AIM OF THE TASK: Set down, word for word, every line of the listing below, starting with the one that contains "Member: dTDP-4-dehydrorhamnose 3,5-epimerase" and ending with the final line. Include nothing else.

SOURCE MATERIAL:
Organism: Flavobacterium aciduliphilum. Proteins placed by automatic annotation (unreviewed entries).

Member: dTDP-4-dehydrorhamnose 3,5-epimerase (EC 5.1.3.13). Genes: CLV55_104158 (A0A328YQT6)
  dTDP-4-dehydro-6-deoxy-alpha-D-glucose = dTDP-4-dehydro-beta-L-rhamnose [RHEA:16969]
Member: dTDP-4-dehydrorhamnose reductase (EC 1.1.1.133). Genes: CLV55_104159 (A0A328YFV0)
  dTDP-beta-L-rhamnose + NADP(+) = dTDP-4-dehydro-beta-L-rhamnose + NADPH + H(+) [RHEA:21796]

Pathway: dTDP-L-rhamnose biosynthesis (carbohydrate biosynthesis) in Flavobacterium aciduliphilum.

EXERCISE RESULT:
Member: dTDP-4-dehydrorhamnose 3,5-epimerase (EC 5.1.3.13). Genes: CLV55_104158 (A0A328YQT6)
  dTDP-4-dehydro-6-deoxy-alpha-D-glucose = dTDP-4-dehydro-beta-L-rhamnose [RHEA:16969]
Member: dTDP-4-dehydrorhamnose reductase (EC 1.1.1.133). Genes: CLV55_104159 (A0A328YFV0)
  dTDP-beta-L-rhamnose + NADP(+) = dTDP-4-dehydro-beta-L-rhamnose + NADPH + H(+) [RHEA:21796]

Pathway: dTDP-L-rhamnose biosynthesis (carbohydrate biosynthesis) in Flavobacterium aciduliphilum.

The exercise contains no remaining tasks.